I got the new ring on the piston, it went on very easily with the wrap method and covered in oil. I was about to try to put the piston back in and got to looking at the cylinder wall again. I have read about the acid removal method, do you guys think it needs it. I dont have the acid but I guess I could find it somewhere. I can barely feel the aluminum when I pass my fingers over, but I can feel it.

4077

4076
Dude you gotta clean that cylinder up
 
Alright, thanks again for the advice guys. I got back in there and sanded till it was all nice and shiny. I cleaned her up real good and lubed the heck out of everything. I must say I felt like a surgeon putting the piston in this time. I never really pushed on anything but the rings and eventually it slipped in (I ended up using the toothbrush method, but all of your advice came in handy). Should be smooth sailing from here. Couldn't have done it without yall.

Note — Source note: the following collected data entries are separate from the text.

2,4,5,3',4'-pentabromobiphenyl
Mus musculus, Comparative Toxicogenomics Database, MeSH C035354

2,4,5,3',4'-pentabromobiphenyl analog results in increased activity of protein:
- Ahr (PMID 28669845)
ModelSEED model template for fungi. Each reaction is followed by the functional roles that bring it into a model.

Farnesyldiphosphate <=> PPi + Pentalenene (rxn01656; conditional)
Farnesyldiphosphate <=> PPi + Trichodiene (rxn01657; conditional)
Farnesyldiphosphate <=> PPi + Aristolochene (rxn01658; conditional)
Farnesyldiphosphate <=> PPi + (+)-delta-Cadinene (rxn01661; conditional)
H2O + Supraene <=> Tetrahymanol (rxn02064; conditional)
2-trans,6-trans-Farnesol <=> 2-cis,6-trans-Farnesol (rxn02338; conditional)
  requires: farnesol 2-isomerase (EC 5.2.1.9)
Squalene 2,3-oxide <=> Lupeol (rxn04327; conditional)
Squalene 2,3-oxide <=> beta-Amyrin (rxn04330; conditional)
Squalene 2,3-oxide <=> alpha-Amyrin (rxn04332; conditional)
Farnesyldiphosphate <=> PPi + Vetispiradiene (rxn04379; conditional)
Supraene <=> Diploptene (rxn05070; conditional)
H2O + Supraene <=> 22-Hopanol (rxn05071; conditional)
Farnesyldiphosphate <=> PPi + Amorpha-4,11-diene (rxn07446; conditional)
H2O + Farnesyldiphosphate <=> PPi + Germacradienol (rxn07462; conditional)
Farnesyldiphosphate <=> PPi + (-)-Germacrene D (rxn07463; conditional)
Farnesyldiphosphate <=> PPi + (+)-Germacrene A (rxn07464; conditional)
Farnesyldiphosphate <=> PPi + epi-Isozizaene (rxn07621; conditional)
H2O + Farnesyldiphosphate <=> PPi + Nerolidol (rxn11885; conditional)
Farnesyldiphosphate <=> PPi + Humulene (rxn12056; conditional)
Farnesyldiphosphate <=> PPi + gamma-Humulene (rxn12181; conditional)
Farnesyldiphosphate <=> PPi + Caryophyllene (rxn12182; conditional)
Farnesyldiphosphate <=> PPi + Longifolene (rxn12183; conditional)
Farnesyldiphosphate <=> PPi + Germacrene B (rxn12186; conditional)
Farnesyldiphosphate <=> PPi + beta-Selinene (rxn12187; conditional)
Farnesyldiphosphate <=> PPi + (+)-Valencene (rxn14163; conditional)
Farnesyldiphosphate <=> PPi + beta-Farnesene (rxn14215; conditional)
H2O + Farnesyldiphosphate <=> PPi + Levomenol (rxn14233; conditional)
Farnesyldiphosphate <=> PPi + alpha-Farnesene (rxn14294; conditional)

These steps belong to the pathway Sesquiterpenoid and triterpenoid biosynthesis.
MNXR134946: 12-methyl-trans-tridec-2-enoyl-ACP:NAD+ oxidoreductase (A-specific)

Reaction: NADH + 12-methyl-trans-tridec-2-enoyl-ACP = 12-methyl-tridecanoyl-ACP + NAD(+)
Not balanced or not checked.
Compounds:
- NADH (MNXM10; chebi:57945), C21H27N7O14P2, charge -2, SMILES NC(=O)C1=CN([C@@H]2O[C@H](COP(=O)([O-])OP(=O)([O-])OC[C@H]3O[C@@H](N4C=NC5=C4N=CN=C5N)[C@H](O)[C@@H]3O)[C@@H](O)[C@H]2O)C=CC1
- 12-methyl-trans-tridec-2-enoyl-ACP (MNXM8016; seedM:cpd11564)
- 12-methyl-tridecanoyl-ACP (MNXM6637; seedM:cpd11565)
- NAD(+) (MNXM8; chebi:57540), C21H26N7O14P2, charge -1, SMILES NC(=O)C1=CC=C[N+]([C@@H]2O[C@H](COP(=O)([O-])OP(=O)([O-])OC[C@H]3O[C@@H](N4C=NC5=C4N=CN=C5N)[C@H](O)[C@@H]3O)[C@@H](O)[C@H]2O)=C1
EC numbers: 1.3.1.0

The same reaction in each source database:
- ModelSEED rxn05449 (12-methyl-trans-tridec-2-enoyl-ACP:NAD+ oxidoreductase (A-specific)): NADH + H+ + 12-methyl-trans-tridec-2-enoyl-ACP = NAD + 12-methyl-tridecanoyl-ACP
Curated chemical-gene interactions, Comparative Toxicogenomics Database
Organism: Mus musculus

Interactions in context:
- ACOT4 protein affects the hydrolysis of the compound (PMID 16141203)
- ACOT8 protein affects the hydrolysis of the compound (PMID 16141203)

Compound: glutaryl-coenzyme A (MeSH C015901)
Phenylalanine, tyrosine and tryptophan biosynthesis in Komagataella pastoris
Subsystem of Irani2015 - Genome-scale metabolic model of P.pastoris N-glycosylation (BioModels BIOMD0000001096), a genome-scale metabolic model of Komagataella pastoris. It holds 18 reactions and 16 genes.

- H+_H + NADPH_C21H30N7O17P3 + 3-Dehydroshikimate_C7H8O5 → NADP+_C21H28N7O17P3 + Shikimate_C7H10O5 in the cytosol. Shikimate:NADP+ 3-oxidoreductase, encoded by PAS_chr3_0506.
- ATP_C10H16N5O13P3 + Shikimate_C7H10O5 → ADP_C10H15N5O10P2 + Shikimate 3-phosphate_C7H11O8P in the cytosol. ATP:shikimate 3-phosphotransferase, encoded by PAS_chr3_0506.
- Phosphoenolpyruvate_C3H5O6P + Shikimate 3-phosphate_C7H11O8P → Orthophosphate_H3O4P + 5-O-(1-Carboxyvinyl)-3-phosphoshikimate_C10H13O10P in the cytosol. Phosphoenolpyruvate:3-phosphoshikimate, encoded by PAS_chr3_0506.
- 5-O-(1-Carboxyvinyl)-3-phosphoshikimate_C10H13O10P → Orthophosphate_H3O4P + Chorismate_C10H10O6 in the cytosol. 5-O-(1-Carboxyvinyl)-3-phosphoshikimate phosphate-lyase, encoded by PAS_chr2-1_0637.
- L-Glutamine_C5H10N2O3 + Chorismate_C10H10O6 → Pyruvate_C3H4O3 + L-Glutamate_C5H9NO4 + Anthranilate_C7H7NO2 in the cytosol. chorismate pyruvate-lyase (amino-accepting; anthranilate-forming), encoded by (PAS_chr3_0962) or (PAS_chr2-1_0158) or (PAS_chr2-2_0075).
- L-Glutamate_C5H9NO4 + Phenylpyruvate_C9H8O3 ⇌ 2-Oxoglutarate_C5H6O5 + L-Phenylalanine_C9H11NO2 in the cytosol. L-Phenylalanine:2-oxoglutarate aminotransferase, encoded by (PAS_chr1-4_0608) or (PAS_chr4_0147).
- L-Glutamate_C5H9NO4 + 3-(4-Hydroxyphenyl)pyruvate_C9H8O4 ⇌ 2-Oxoglutarate_C5H6O5 + L-Tyrosine_C9H11NO3 in the cytosol. L-Tyrosine:2-oxoglutarate aminotransferase, encoded by (PAS_chr1-4_0608) or (PAS_chr4_0147).
- 5-Phospho-alpha-D-ribose 1-diphosphate_C5H13O14P3 + Anthranilate_C7H7NO2 → Diphosphate_H4O7P2 + N-(5-Phospho-D-ribosyl)anthranilate_C12H16NO9P in the cytosol. N-(5-Phospho-D-ribosyl)anthranilate:pyrophosphate, encoded by PAS_chr4_0294.
- N-(5-Phospho-D-ribosyl)anthranilate_C12H16NO9P → 1-(2-Carboxyphenylamino)-1-deoxy-D-ribulose 5-phosphate_C12H16NO9P in the cytosol. N-(5-Phospho-beta-D-ribosyl)anthranilate ketol-isomerase, encoded by PAS_chr1-3_0029.
- 1-(2-Carboxyphenylamino)-1-deoxy-D-ribulose 5-phosphate_C12H16NO9P → H2O_H2O + CO2_CO2 + Indoleglycerol phosphate_C11H14NO6P in the cytosol. 1-(2-Carboxyphenylamino)-1-deoxy-D-ribulose-5-phosphate, encoded by PAS_chr3_0962.
- Indoleglycerol phosphate_C11H14NO6P + L-Serine_C3H7NO3 → H2O_H2O + D-Glyceraldehyde 3-phosphate_C3H7O6P + L-Tryptophan_C11H12N2O2 in the cytosol. L-serine hydro-lyase (adding indole; L-tryptophan-forming), encoded by (PAS_chr3_0634) or (PAS_chr2-1_0679).
- Indoleglycerol phosphate_C11H14NO6P ⇌ D-Glyceraldehyde 3-phosphate_C3H7O6P + Indole_C8H7N in the cytosol. (1S,2R)-1-C-(indol-3-yl)glycerol 3-phosphate D-glyceraldehyde-3-phosphate lyase, encoded by (PAS_chr3_0634) or (PAS_chr2-1_0679).
- H2O_H2O + Phosphoenolpyruvate_C3H5O6P + D-Erythrose 4-phosphate_C4H9O7P → Orthophosphate_H3O4P + 2-Dehydro-3-deoxy-D-arabino-heptonate 7-phosphate_C7H13O10P in the cytosol. Phosphoenolpyruvate:D-erythrose-4-phosphate, encoded by (PAS_chr1-4_0218) or (PAS_chr3_0936).
- 2-Dehydro-3-deoxy-D-arabino-heptonate 7-phosphate_C7H13O10P → Orthophosphate_H3O4P + 3-Dehydroquinate_C7H10O6 in the cytosol. 2-Dehydro-3-deoxy-D-arabino-heptonate 7-phosphate phosphate-lyase, encoded by PAS_chr3_0506.
- 3-Dehydroquinate_C7H10O6 → H2O_H2O + 3-Dehydroshikimate_C7H8O5 in the cytosol. 3-Dehydroquinate hydro-lyase, encoded by PAS_chr3_0506.
- Chorismate_C10H10O6 → Prephenate_C10H10O6 in the cytosol. Chorismate pyruvatemutase, encoded by (PAS_chr4_0437) or (PAS_chr4_0050).
- NADP+_C21H28N7O17P3 + Prephenate_C10H10O6 → H+_H + CO2_CO2 + NADPH_C21H30N7O17P3 + 3-(4-Hydroxyphenyl)pyruvate_C9H8O4 in the cytosol. Prephenate:NADP+ oxidoreductase(decarboxylating), encoded by PAS_chr2-2_0317.
- Prephenate_C10H10O6 → H2O_H2O + CO2_CO2 + Phenylpyruvate_C9H8O3 in the cytosol. prephenate hydro-lyase (decarboxylating; phenylpyruvate-forming), encoded by PAS_chr4_0437.
MNXR204017: reaction in the MetaNetX namespace

Reaction: 4-Hydroxyvoriconazole [side 1] = 4-Hydroxyvoriconazole [side 2]
Mass and charge balanced. Transport between compartments.

The same reaction in each source database:
- VMH 4OH_VCZte: 4-Hydroxyvoriconazole [cytosol] => 4-Hydroxyvoriconazole [extracellular]
- VMH 4OH_VCZtepp: 4-Hydroxyvoriconazole [cytosol] => 4-Hydroxyvoriconazole [periplasm]
- VMH 4OH_VCZtex: 4-Hydroxyvoriconazole [extracellular] => 4-Hydroxyvoriconazole [periplasm]
Activation of the Wnt/Beta-catenin pathway
The Significance of the Wnt/β-Catenin Pathway and Related Proteins in Gastrointestinal Malignancies. Adrianna Romanowicz, et al. Int J Mol Sci. 2025 Sep;26(17). PMC12428386, F1

Activation of the Wnt/β-catenin pathway. APC: adenomatous polyposis coli; Axin: Axin proteins; β-TrCP: beta-Transducin Repeat-Containing Protein; CK1: casein kinase I; FZD: specific sevenfold transmembrane receptor Frizzled protein; GSK-3β: glycogen synthase kinase-3β; LRP: phosphorylated lipoprotein receptor; TCF/LEF: β-catenin-T-cell factor/lymphoid enhancer-binding factor

Automatic matches of the figure's words to Homo sapiens gene names (unchecked): WNT1, WNT2, WNT2B, WNT3, WNT3A, WNT4, WNT6, WNT7A, WNT7B, WNT8A, WNT8B, WNT9A, WNT9B, WNT10A, WNT10B, WNT11, WNT16, WNT5A, WNT5B, RPSA, LRP1, PTPRA, MVP, FZD1, FZD10, FZD2, FZD3, FZD4, FZD5, FZD6, FZD7, FZD8, FZD9, PSMA1, PSMA2, PSMA3, PSMA4, PSMA5, PSMA6, PSMA7, PSMA8, PSMB1, PSMB10, PSMB2, PSMB3, PSMB4, PSMB5, PSMB6, PSMB7, PSMB8, PSMB9, PSMC1, PSMC2, PSMC3, PSMC4, PSMC5, PSMC6, PSMD1, PSMD10, PSMD11, PSMD12, PSMD13, PSMD14, PSMD2, PSMD3, PSMD4, PSMD5, PSMD6, PSMD7, PSMD8, PSMD9, PSME1, PSME2, PSME3, PSMF1, SEM1, USP5, BTRC, CSNK1A1, KRT1, CSNK1A1L, AXIN1, AXIN2, CTNNB1, GSK3A, GSK3B, APC, PROC, HNF4A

One more thing, you guys got me wondering if this was something more than bad fuel mix. I looked up the spark plug that was in it. Its not the right one! Part numbers dont even cross. Of course my neighbor says he never changed the plug on it, I think his memory and mind are fading a bit. But if yall hadn't mentioned it, I wouldnt have checked it, and the saw probably would have blown up again and he would have blamed me. Can't thank yall enough.
 
I use a break hone to prepare cylinder before installing piston. Also rinse it out thoroughly and blow it dry.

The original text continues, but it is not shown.